王城に入った僕はジェネットを玉座の間まで連れて行き、つつがなく彼女を王様に紹介した。


「下がってよいぞ」


 王様のその言葉に僕は背筋を伸ばして敬礼すると、ジェネットに一礼して部屋を後にした。

 ふぅ。

 緊張した。

 僕が王様と直接顔を合わせるのはダンジョンをクリアーしたプレイヤーをこうして玉座の前まで連れて来る時だけだから、さすがに平常心じゃいられないよ。

 それでも一仕事終えた安堵感から僕の足取りは軽かった。


 これから僕はまた自分の職場である闇の洞窟へと戻る。

 ジェネットとはここでお別れだ。

 彼女はこれから国王様からの報奨金を授与されたり各種の歓待かんたいを受けるだろう。

 少し名残惜しいけど、短くも楽しい時間だったな。

 またどこかで会えたらなんてつい考えてしまうけど、僕は基本的に闇の洞窟に常駐して外には出ないし、もう彼女とも出会うことはないだろう。


「元気でね。ジェネット」


 僕は彼女の今後の活躍を祈りつつ、気持ちを切り替えて帰路についた。

 玉座の間を出ると、そこからロビーまで続く長い廊下には壁一面にさまざまなプレイヤーの写真が掲載されていた。
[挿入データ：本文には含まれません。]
KLHL22: innate immunity interactions
Curated in InnateDB. Organism: Homo sapiens.

- CUL3 physically associates with KLHL22 (physical association). anti tag coimmunoprecipitation, epithelial cell, embryonic kidney cell line, PMID 21145461
Relations of Homo sapiens IL16 in Comparative Toxicogenomics Database, through Pathway Commons
This database curates links between chemicals and genes. Its gene-to-gene pairs are inferred by rule, often only because both genes are linked to the same chemical, so the cited papers may not show a direct effect.

IL16 has its expression controlled by HRH2 [PMID 12235264]; HRH4 [PMID 12235264].
IL16 has its state changed by AKR1B10 [PMID 21187079, 30806763]; AKR1C3 [PMID 21187079, 30806763].
IL16 is affected by 1-Hydroxypyrene [PMID 31228248]; 2-tert-butylhydroquinone [PMID 30806763]; 3-Hydroxybenzo[a]pyrene [PMID 31228248]; Arsenic [PMID 25304211, 27838757]; CGP 52608 [PMID 28238834]; Dimaprit [PMID 12235264]; FR900359 [PMID 37730182]; N-acetyl-L-cysteine [PMID 26138014]; O-methyleugenol [PMID 32234424]; Phytolaccoside E [PMID 36460195]; S-(1,2-dichlorovinyl)-L-cysteine [PMID 35811015]; Thioperamide [PMID 12235264]; aflatoxin B1 [PMID 27153756]; all-trans-retinoic acid [PMID 33167477]; alpha-methylhistamine [PMID 12235264]; atrazine [PMID 22378314]; benzene [PMID 15929907]; benzo[a]pyrene [PMID 27901495]; bisphenol A [PMID 18180321, 27685785, 31601247, 32156529]; cadmium dichloride [PMID 26138014]; calcitriol [PMID 26485663]; cimetidine [PMID 12235264]; cinnamaldehyde [PMID 23624239, 30806763]; clobenpropit [PMID 12235264]; ethanol [PMID 26733986].
IL16 is affected by eugenol [PMID 23624239, 30806763]; farnesol [PMID 30806763]; gemcitabine [PMID 20531411]; geraniol [PMID 30806763]; histamine [PMID 12235264]; lead(0) [PMID 28903495]; lipopolysaccharide [PMID 35811015]; melphalan [PMID 22363485]; methotrexate [PMID 17400583]; methyl methanesulfonate [PMID 23649840]; methylisothiazolinone [PMID 30806763]; nickel atom [PMID 23624239, 25583101]; perfluorodecanoic acid [PMID 32916415]; perfluoroundecanoic acid [PMID 32916415]; silicon dioxide [PMID 25351596, 25895662]; sodium arsenite [PMID 24516582, 29361514, 37682722]; sodium dodecyl sulfate [PMID 30806763]; titanium dioxide [PMID 19695317]; urethane [PMID 28818685]; valproic acid [PMID 29154799].
IL16 is in a complex with RORA.
Relations of Homo sapiens KCNK16 in Comparative Toxicogenomics Database, through Pathway Commons
Gene-to-gene relations here were derived automatically, often by joining two papers through a shared chemical. They need not mean that one gene acts on the other.

KCNK16 is affected by CGP 52608 [PMID 28238834]; Lactic Acid [PMID 30851411]; Resveratrol [PMID 23557933]; aflatoxin B1 [PMID 27153756, 30157460]; benzo[a]pyrene [PMID 27901495]; bisphenol A [PMID 31601247]; fulvestrant [PMID 31601247].
KCNK16 is in a complex with RORA.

 これって各種のイベントで好戦績を上げたプレイヤー達なんだよね。

 中には僕のいるダンジョンを攻略してあの魔女ミランダを倒した猛者もさたちの姿もあった。

 間もなくするとそこにジェネットの姿が並ぶことになるんだろうね。

 僕がそれを見ることになるのは、次に誰かがミランダを倒して、その誰かを僕がここに連れて来る時だ。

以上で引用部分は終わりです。